[Dataset entries]
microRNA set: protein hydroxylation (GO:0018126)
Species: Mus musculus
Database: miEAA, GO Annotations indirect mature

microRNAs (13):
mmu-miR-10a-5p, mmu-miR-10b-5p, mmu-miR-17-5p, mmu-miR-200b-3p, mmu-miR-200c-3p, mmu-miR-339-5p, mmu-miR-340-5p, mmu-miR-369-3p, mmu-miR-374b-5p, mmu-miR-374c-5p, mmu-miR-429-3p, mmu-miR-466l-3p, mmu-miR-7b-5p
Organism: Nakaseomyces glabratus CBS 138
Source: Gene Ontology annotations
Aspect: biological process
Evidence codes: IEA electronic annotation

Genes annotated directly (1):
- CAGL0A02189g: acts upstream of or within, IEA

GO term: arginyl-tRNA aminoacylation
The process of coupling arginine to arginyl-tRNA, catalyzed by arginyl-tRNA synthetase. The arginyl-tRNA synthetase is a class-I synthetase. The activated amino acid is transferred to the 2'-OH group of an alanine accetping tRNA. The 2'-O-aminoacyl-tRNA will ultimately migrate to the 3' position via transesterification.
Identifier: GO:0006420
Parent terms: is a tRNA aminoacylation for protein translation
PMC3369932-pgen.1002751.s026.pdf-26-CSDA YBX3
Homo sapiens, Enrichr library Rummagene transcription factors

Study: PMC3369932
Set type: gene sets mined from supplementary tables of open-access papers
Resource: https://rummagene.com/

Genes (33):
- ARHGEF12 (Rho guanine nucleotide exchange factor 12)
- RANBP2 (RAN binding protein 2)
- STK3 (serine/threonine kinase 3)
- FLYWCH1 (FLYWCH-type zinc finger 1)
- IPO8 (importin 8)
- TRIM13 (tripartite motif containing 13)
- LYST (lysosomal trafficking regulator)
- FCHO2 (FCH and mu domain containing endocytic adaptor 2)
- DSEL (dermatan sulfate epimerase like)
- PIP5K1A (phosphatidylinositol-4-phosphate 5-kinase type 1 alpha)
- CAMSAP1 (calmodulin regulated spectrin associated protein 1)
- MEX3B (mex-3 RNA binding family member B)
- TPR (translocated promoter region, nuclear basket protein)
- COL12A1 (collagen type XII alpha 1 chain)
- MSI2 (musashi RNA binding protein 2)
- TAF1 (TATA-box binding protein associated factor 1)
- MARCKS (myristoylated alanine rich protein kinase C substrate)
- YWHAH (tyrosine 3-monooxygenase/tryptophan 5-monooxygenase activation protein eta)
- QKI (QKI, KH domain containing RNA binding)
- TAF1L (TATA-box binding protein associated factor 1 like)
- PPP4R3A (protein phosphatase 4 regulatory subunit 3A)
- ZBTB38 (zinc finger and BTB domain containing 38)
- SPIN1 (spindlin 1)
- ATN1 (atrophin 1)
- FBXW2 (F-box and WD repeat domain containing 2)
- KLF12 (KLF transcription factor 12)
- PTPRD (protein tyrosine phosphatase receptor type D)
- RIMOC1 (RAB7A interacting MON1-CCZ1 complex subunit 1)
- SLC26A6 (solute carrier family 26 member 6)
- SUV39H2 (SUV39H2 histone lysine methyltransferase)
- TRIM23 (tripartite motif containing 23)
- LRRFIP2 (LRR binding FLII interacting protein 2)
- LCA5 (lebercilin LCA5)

YOUR TASK: Transcribe the records in full, word for word.

THE COMPLETED TASK:
microRNA set: protein hydroxylation (GO:0018126)
Species: Mus musculus
Database: miEAA, GO Annotations indirect mature

microRNAs (13):
mmu-miR-10a-5p, mmu-miR-10b-5p, mmu-miR-17-5p, mmu-miR-200b-3p, mmu-miR-200c-3p, mmu-miR-339-5p, mmu-miR-340-5p, mmu-miR-369-3p, mmu-miR-374b-5p, mmu-miR-374c-5p, mmu-miR-429-3p, mmu-miR-466l-3p, mmu-miR-7b-5p
Organism: Nakaseomyces glabratus CBS 138
Source: Gene Ontology annotations
Aspect: biological process
Evidence codes: IEA electronic annotation

Genes annotated directly (1):
- CAGL0A02189g: acts upstream of or within, IEA

GO term: arginyl-tRNA aminoacylation
The process of coupling arginine to arginyl-tRNA, catalyzed by arginyl-tRNA synthetase. The arginyl-tRNA synthetase is a class-I synthetase. The activated amino acid is transferred to the 2'-OH group of an alanine accetping tRNA. The 2'-O-aminoacyl-tRNA will ultimately migrate to the 3' position via transesterification.
Identifier: GO:0006420
Parent terms: is a tRNA aminoacylation for protein translation
PMC3369932-pgen.1002751.s026.pdf-26-CSDA YBX3
Homo sapiens, Enrichr library Rummagene transcription factors

Study: PMC3369932
Set type: gene sets mined from supplementary tables of open-access papers
Resource: https://rummagene.com/

Genes (33):
- ARHGEF12 (Rho guanine nucleotide exchange factor 12)
- RANBP2 (RAN binding protein 2)
- STK3 (serine/threonine kinase 3)
- FLYWCH1 (FLYWCH-type zinc finger 1)
- IPO8 (importin 8)
- TRIM13 (tripartite motif containing 13)
- LYST (lysosomal trafficking regulator)
- FCHO2 (FCH and mu domain containing endocytic adaptor 2)
- DSEL (dermatan sulfate epimerase like)
- PIP5K1A (phosphatidylinositol-4-phosphate 5-kinase type 1 alpha)
- CAMSAP1 (calmodulin regulated spectrin associated protein 1)
- MEX3B (mex-3 RNA binding family member B)
- TPR (translocated promoter region, nuclear basket protein)
- COL12A1 (collagen type XII alpha 1 chain)
- MSI2 (musashi RNA binding protein 2)
- TAF1 (TATA-box binding protein associated factor 1)
- MARCKS (myristoylated alanine rich protein kinase C substrate)
- YWHAH (tyrosine 3-monooxygenase/tryptophan 5-monooxygenase activation protein eta)
- QKI (QKI, KH domain containing RNA binding)
- TAF1L (TATA-box binding protein associated factor 1 like)
- PPP4R3A (protein phosphatase 4 regulatory subunit 3A)
- ZBTB38 (zinc finger and BTB domain containing 38)
- SPIN1 (spindlin 1)
- ATN1 (atrophin 1)
- FBXW2 (F-box and WD repeat domain containing 2)
- KLF12 (KLF transcription factor 12)
- PTPRD (protein tyrosine phosphatase receptor type D)
- RIMOC1 (RAB7A interacting MON1-CCZ1 complex subunit 1)
- SLC26A6 (solute carrier family 26 member 6)
- SUV39H2 (SUV39H2 histone lysine methyltransferase)
- TRIM23 (tripartite motif containing 23)
- LRRFIP2 (LRR binding FLII interacting protein 2)
- LCA5 (lebercilin LCA5)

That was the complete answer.